It’s less than two weeks before our JMT hike and I’m considering buying a new backpack. Not seriously, but like, kind of seriously. The realization that lead me down the new backpack buying rabbit hole was the discovery that my base weight for the JMT would be 13 lbs, add to that my bear canister and I’m looking at a whopping 15.5 lbs before food, water, or stove fuel. This weight, 13 lbs runs around and around my head and I start to look at where I can shave weight from my pack to get it down from 13 lbs to 12 lbs, because clearly one pound is going to be the difference between having fun on the JMT and having a terrible time. Panicked trip logic am-i-right?
Intellectually I know that most people carry much more weight on the JMT, that the average is closer to 18-20 lbs before fuel and water and that my pack weight still puts me in the “light weight backpacking” category. But deep down, I covet the idea of being called an ultralight backpacker, with a sleek 10-12 lb base weight, dancing up mountains like a majestic goat. Intellectually I know that people have been hiking the JMT, PCT, and AT with much heavier bags, wool pants, and leather boots and that they made out just fine. Finally my intellectual brain wins out of my terrified gram-counting brain and I stop looking at new backpacks. For now.
What’s In a Bag: My backpacking style would best be described as ‘comfort ultralight,’ since at 13 lbs for a standard trip (a bear canister is not required for the majority of the trips I take, but on the JMT and sections of the PCT it’s mandatory*), I fall just outside of the ultralight classification which is generally sub 12lbs. This means that I have chosen to minimize my gear, remove duplicate items, and buy or make lighter gear where time and/or money permit, but I still have all the comforts of a standard backpacking set up.

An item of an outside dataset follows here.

Possible Homo sapiens genes, matched automatically to the figure's text: NEFL, NAPG, ATOX1, TAC1, SCGN, UBE2V1, CALB2, ARPC4, SYNM, TPM1, ANXA7, CNN1, VAMP2, PTPRN, DCTN2

Caption: Ingenuity pathway analysis (IPA). IPA shows the relationships between altered miRNAs in the myenteric plexus (MP) of the large intestine (LI) from pre-symptomatic (ps)A30P mice compared with wild type (WT) controls and their target proteins. IPA functional pathway analysis was used to predict the top transcriptional regulators from differentially expressed proteins in murine PD models. miRNA target (protein) filter pairing analysis was done in order to identify co-regulated miRNAs/target pairs. We identified 77 protein-miRNA interactions which involved 25 dysregulated proteins and 31 miRNAs and eight protein-protein interactions. These predictions are based on Ingenuity Pathway Knowledge Base (IPKB). Nefl is targeted by let 7i-5p, miR-10a-5p, miR-22-3p, miR-23a-3p, miR-30c-5p, miR-99a-5p, miR-125a-5p, miR-126-3p, miR-126-5p, and miR-181a-5p; Vamp2 is targeted by let-7i-5p, miR-10a-5p, miR-22-3p, miR-30c-5p, miR-99a-5p, miR-135a-5p, miR-338-3p, miR-350-3p, miR-377-3p, and miR-495-3p; Calb2 is targeted by miR-17-5p, miR-22-3p, miR-30c-5p, and miR-495-3p
Paper: Parkinson mice show functional and molecular changes in the gut long before motoric disease onset. Manuela Gries, et al. Mol Neurodegener. 2021;16:34. PMC8170976, F9
Pathway figure: Parkinson mice show functional and molecular changes in the gut long before motoric disease onset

I still have a stove, a freestanding tent, a pillow, and an inflatable sleeping pad – all items which true ultralight backpackers eschew, but I have chosen to bring for my own sanity and comfort. Click this link for a detailed breakdown of my gear:lighterpack.com.
*Why is a bear canister mandatory? Because people are garbage. Or rather, people have a lot of garbage, and food, and items that smell like food, which they bring into the backcountry and then don’t know how to store properly – which in this case means out of the reach of bears. Years of people leaving their food in places where the bears and other critters can get it it has taught these animals that people mean food, food that is much more delicious and easier to get than foraging for berries or hunting. As a result bears and humans have had an increasing number of interactions. So in areas where these interactions are most common the Forest Service and several National Parks – the most notable being Yosemite – have decided that a bear canister is a mandatory piece of equipment to be carried any time you’ll be out overnight.

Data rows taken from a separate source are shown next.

Disease: Li-Takada-Miyake syndrome
KEGG disease H02959
Category: Congenital malformation

Li-Takada-Miyake syndrome (LTMS) is a novel syndrome characterized by prenatal-onset growth impairment, microcephaly, characteristic face, situs inversus, and developmental delay. It has been reported that loss-of-function mutations in GON4L cause this syndrome. GON4L encodes GON4-like protein, which localizes in the nucleus and is a putative transcriptional regulator associated with cell division, proliferation and differentiation.

[Genes]
- GON4L (gon-4 like)

[Classification]
- Human diseases in ICD-11 classification > 20 Developmental anomalies > LD90  Conditions with disorders of intellectual development as a relevant clinical feature

[Cross-references]
- ICD-11: LD90.Y
- OMIM: 621212

[References]
- Li S et al. Biallelic loss-of-function variants in GON4L cause microcephaly and brain structure abnormalities. NPJ Genom Med 9:55 (2024) doi:10.1038/s41525-024-00437-5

What Isn’t In a Bag: The observant among you may have noticed that my bag is conspicuously absent of several items. One of the great joys in hiking with a partner, is that ability to share gear. While I carry a larger portion of the tent weight, my hiking buddy and boyfriend will be carrying our stove, pot, and fuel canister. Where I will be carrying a rechargeable battery for our various electronic items, he will be carrying a small solar panel from which we can recharge the rechargeable battery. Cool, eh?

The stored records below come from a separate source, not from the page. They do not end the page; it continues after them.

Category: chemokine
Organism: Homo sapiens
Source: ICELLNET, functional category of intercellular communication
Parent category: ligand

Members (50):
CCL1, CCL11, CCL13, CCL14, CCL15, CCL16, CCL17, CCL18, CCL19, CCL2, CCL20, CCL21, CCL22, CCL23, CCL24, CCL25, CCL26, CCL27, CCL28, CCL3, CCL3L1, CCL4, CCL4L1, CCL5, CCL7, CCL8, CX3CL1, CXCL1, CXCL10, CXCL11, CXCL12, CXCL13, CXCL14, CXCL2, CXCL3, CXCL5, CXCL6, CXCL8, CXCL9, DEFB1, DEFB103B, DEFB106B, DEFB4A, JAML, PF4, PF4V1, PPBP, RARRES2, XCL1, XCL2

Other things I don’t carry, and I frankly don’t recomend for those looking to keep their back weigh down are – Physical books (use the Kindle app on your phone instead), camp chairs (use a square of foam and a rock), complex cooking set up (spoon + bowl = all you need), stuff sacks for everything (your bag is a stuff sack), deodorant, makeup, hairbrush etc (just be ferral)
What’s On A Body: When calculating one’s base weight, there are a few things that you can leave out – namely everything that’s either going to be worn on your body (clothes, shoes, etc), or carried in your hands (really, this is just trekking poles). When selecting clothing for a thru hike or even just a weekend backpacking trip, functionality, fit, and look should be considered in that order with style coming in last. For me I’ll be wearing the following:
Nike Pro 5″ Women’s Compression Shorts – Synthetic compressions shorts are great because they’re quick to dry, don’t ride up or down, and greatly reduce the likelihood of painful chafe. They also accentuate your sexy hiker legs. True story. Old Navy Go-Dry Mesh Running Tee – T-shirts over tank tops reduce the chance of pack rub and sunburn on your shoulders, and a nice light color won’t absorb heat from the sun. I also don’t feel the need to break the bank buying a fancy trekking shirt from a company like Patagonia since they’re typically made of the same material as cheaper shirts. Personal fit and synthetic material are the biggest concerns. Exoficcio Give-N-Go Bikini Brief – Under-doodles are actually a big consideration. Again personal fit and synthetic are the biggest concerns. You really don’t want to be dealing with a wedgie all day when you’re trying to hike 15 miles over rough terrain. Bra – I bought just a cheap Target yoga bra that’s cute, fast drying, and fits. Again, I don’t really see the need to shell out $60 for a bra from an outdoor retailer when I can find something that works just as well for $14 and has lasted me years. Altra Lone Peak 3.5’s– I love these shoes, and they’re incredibly popular with the trail running and thru hiking community. Even if they look weirdly like clown shoes. However, your shoes are probably the most important piece of gear you’ll buy. Blisters, crammed toes, and poor fit can ruin or possibly end your hike. It’s worth finding what works for you. Injinji Run Midweight Mini-Crew Socks – Look, toe socks are pretty universally ugly. They just are. BUT! They prevent blisters like a dream, and come in a variety of thicknesses – I opt for the mini-crew in midweight because they’re not too thick (which leads to blisters) and they are tall enough that I don’t have to worry about them slipping into my shoes. Black Diamond Distance Cork Z-Poles – Sadly, BD stopped making these (lame, I know because the cord was awesome). But they have similar models. These are great because they fold up small, and unlike the carbon fiber models, I’m not afraid of snapping them. Oiselle Runner Trucker Hat– Light weight, folds up, covers well, good ventilation, has a cool pic from a female artist on it. What else could you need? Polarized Sunglasses– Cheap, ship from amazon so they’re easy to replace, polarized, come in lots of different colors. Cheap (this one is worth mentioning twice since mine always get destroyed after a season).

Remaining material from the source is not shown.